This was a mass trial by English standards, with a high proportion of executions. Of the 17 people prosecuted, ten were hanged (another died in prison). One of the judges asked Potts to write an account, perhaps to justify the execution rate, which normally only amounted to a quarter of prosecutions. There was also concern over claims of a miscarriage of justice, mentioned by Potts, in another case linked to the Pendle trial.

The fame of the Pendle case is due in large part to Potts’ melodramatic portrayal of the two stereotypically elderly and poor suspects: Chattox, ‘a very old, withered, spent and decrepit creature’, and Old Demdyke, ‘this sink of villany’. Their crimes, as he says, were well suited to the wild landscape in which they lived. What the latter’s daughter, Elizabeth (‘O Barbarous and inhumane Monster’), lacked in age she made up for in ugliness with one eye above the other, one looking down, the other up. These women begged from their neighbours and threatened them, if refused. They also provided charms to cure the bewitched. Their familiar spirits, Fancie, Tibb and Ball, variously took the shapes of dog, boy, man, cat, hare and bear. Other suspects from the trial who did not conform to the stereotype are mostly kept in the background, as in other pamphlets.
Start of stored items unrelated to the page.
Glyoxylate and dicarboxylate metabolism in Bacillus subtilis subsp. subtilis str. 168
Subsystem of eh1_transposed_filled_constrained (YahyaFarooqi/AntiGEM), a genome-scale metabolic model of Bacillus subtilis subsp. subtilis str. 168. It holds 3 reactions and 5 genes.
The model file names no subsystems; reactions are grouped by the subsystem or pathway that their identifiers have in BiGG, VMH, KEGG or MetaCyc.

reaction | equation | compartment | EC | gene rule | PMID
Glycine oxidase | Glycine + H2O + O2 => Glyoxylate + Hydrogen peroxide + Ammonium | cytosol | 1.4.3.19, 1.4.3.3 | thiO | -
Glyoxylate oxidase | Glyoxylate + H2O + NAD+ => 2 H+ + NADH + Oxalate | cytosol | - | dhaS or aldY or aldX | -
Glycolate oxidase | Glycolate + O2 => Glyoxylate + Hydrogen peroxide | cytosol | 1.1.3.15 | glcD | -

Genes: thiO, glcD, dhaS, aldY, aldX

Despite Potts’ claims to veracity, he leaves out much of the evidence of independent witnesses and  focuses instead on examinations of the suspects and Elizabeth’s youngest daughter. Even these documents he edits, continually repeating bits of them ad nauseam (to quote Marion Gibson, the prime analyst of these texts). By this means he contrives to shine a spotlight on familiars on the one hand and, on the other, on an alleged conspiracy to blow up Lancaster Castle.

Potts links this allegation several times with the Gunpowder Plot of 1605. Protestant fears of terrorism were easily sparked in a county notorious for its many Catholics (including the main suspects in this case) and this allegation was extremely flimsy. It was made by the young son of Elizabeth and was not corroborated by anyone else. Potts claims that Elizabeth confessed to orchestrating the plot but in fact she denied any knowledge of it.

The formal charges against the accused include neither this conspiracy nor the familiars, just the bewitching to death of particular people. Spirit familiars are mentioned by only one independent witness. All the others gave the usual story of an altercation with the accused, followed by somebody in their household suffering for it. The same is true of an account of a trial in St. Osyth, Essex, which includes a fascinating full transcription of the evidence of witnesses. It is in the examinations of the accused that familiars appear. Potts focused so much on familiar spirits because they offered the strongest possible evidence of guilt. Checking for teats on the suspect’s body usually resulted in something incriminating being found. In the St. Osyth case, the examining magistrate shamelessly bullied the suspects into admitting to having familiar spirits. Similar admissions were extracted by Matthew Hopkins, the ‘Witchfinder General’, who used sleep- deprivation techniques in his private enterprise witch- hunt during the Civil Wars.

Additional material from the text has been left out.